Work to be completed:
Nothing but the lines from the one with "Organism: Saccharomyces cerevisiae" through the end of the records below should be written out, and each must match word for word.

[[ Input records open ]]

Organism: Mus musculus
Source: MSigDB 2026.2.Mm, Mammalian Phenotype Ontology

Members (284):
Adam11, Adcy1, Adcy3, Add2, Adgrb1, Adnp, Adra1b, Aff2, Aga, Akap5, Amph, Ank2, Ap1s2, Apbb1, Apod, Apoe, App, Arc, Arhgef6, Arhgef9, Arid1b, Arsa, Arsg, Arx, Asic1,
Atp13a2, Atp1a2, Atp1a3, Atp7b, Atp9a, Atxn1, B3gat1, B4galt2, Bace1, Baiap2, Borcs7, Brd7, Btg1, C3, Cacna1b, Calhm2, Camk2a, Camkk2, Capza2, Ccdc88a, Ccl3, Ccr5, Cdk5r1, Chmp2b, Chrd,
Chrna7, Chrnb2, Chst10, Ckb, Ckmt1, Clock, Clstn2, Cpe, Cplx2, Cpt1c, Crbn, Creb1, Crmp1, Ctnnd2, Cybb, Dcdc2a, Dcx, Ddhd2, Dffa, Dgcr8, Dgkh, Disc1, Dlg3, Dlg4, Dlgap2,
Dlgap4, Dnmt1, Drd1, Dstyk, Dyrk1a, Ecrg4, Eid1, Eif4ebp2, Eml1, En2, Epha6, Esr2, Fa2h, Fas, Fgf13, Fgf14, Fmr1, Folh1, Fos, Fosb, Foxb1, Foxn1, Ftsj1, Fxr2, Fyn,
Fzd9, Gabra5, Gabrb3, Git1, Gnb1, Gpr83, Gpr88, Gprasp2, Grid2, Grin1, Grin2a, Gripap1, Grm1, Grm5, Grn, Hcn1, Hdc, Hfe, Hgsnat, Hnrnph2, Hprt1, Hrh3, Hsd11b1, Htr1a, Htr1b,
Htr2c, Idua, Il6, Immt, Iqsec2, Itsn1, Kansl1, Kcnab1, Kcnab2, Kcnip3, Kcnn2, Kcnq2, Kdm5c, Kif17, Kif21b, Kif3b, Kmt2d, L1cam, L2hgdh, Ldlr, Lepr, Lhx5as1, Lhx8, Lpar5, Lrfn2,
Lrp8, Lrpap1, Lrrc4b, Lrrn4, Man2b1, Mapk1, Mapt, Marveld1, Mbd1, Mbp, Mrpl3, Mrps5, Nbea, Ncam1, Ncf1, Ncoa1, Ncs1, Ndn, Ndrg4, Nedd9, Nf1, Nfix, Ngf, Ngfr, Nlgn1,
Nlgn3, Nlrp6, Nos1, Nos3, Npy2r, Nqo2, Nrcam, Nrep, Nrgn, Nrn1, Nsun5, Ntan1, Nxf7, Nxph3, Ophn1, Oprl1, Oprm1, Otc, Pafah1b1, Pde1b, Pdxp, Phf8, Plcb1, Prex1, Prkaa2,
Prkcg, Prkn, Prrt1, Psen1, Pten, Ptger2, Ptma, Ptms, Ptpra, Ptprd, Ptprf, Ptprz1, Rarb, Rasgrf1, Rbfox3, Rgs14, Ric8a, Rnf13, Rora, Rps23rg1, Rtn4r, Ryr3, Scly, Scn1a, Sctr,
Selenop, Septin5, Sez6, Sf3b2, Shank1, Shank2, Shank3, Sipa1l1, Slc12a5, Slc24a2, Slc6a3, Slc6a8, Slc6a9, Slc8a2, Snap25, Sorcs3, Sorl1, Sp4, Spred1, Stim2, Stub1, Supt16, Syngap1, Synpo, Tacr3,
Tafa2, Tafa5, Tardbp, Tcf4, Tet1, Thoc2, Thrb, Timm8a1, Timp3, Tmco1, Tmod2, Trappc9, Trim47, Trim67, Trmt10a, Tsc2, Tspan7, Ube2a, Ube3a, Ubr1, Uqcrc1, Vcp, Vdac1, Vgf, Vps13b,
Wasf1, Wfs1, Wwc1, Ythdf1, Zbtb20, Zdhhc9, Zfp142, Zfp804a, Zic2

Gene set: MP_ABNORMAL_SPATIAL_LEARNING
anomaly in the ability to ascertain or acquire spatial location information in order to improve navigation or other behavior using such location cues
Exact source: MP:0001463
SLC25A12, GOT1, HCFC1, CCDC174, MTCH2, SERTAD4, ZNF267, ZNF264, ATP2C1, GMEB1, GINM1, MRPL15, APLF, ZMYM2, TSEN54, CCNDBP1

Transcription factor: ZNF335 (zinc finger protein 335)
Organism: Saccharomyces cerevisiae
Source: YeastEnrichr library GO Biological Process 2018
Set type: genes annotated to a Gene Ontology biological process

Genes (12):
MIC10, MIC60, MIC26, MIC27, AFG3, ATP14, UPS2, YTA12, TIM11, MIC12, ATP20, MIC19

Gene set: cristae formation (GO:0042407)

[[ Input records closed ]]

Solution:
Organism: Saccharomyces cerevisiae
Source: YeastEnrichr library GO Biological Process 2018
Set type: genes annotated to a Gene Ontology biological process

Genes (12):
MIC10, MIC60, MIC26, MIC27, AFG3, ATP14, UPS2, YTA12, TIM11, MIC12, ATP20, MIC19

Gene set: cristae formation (GO:0042407)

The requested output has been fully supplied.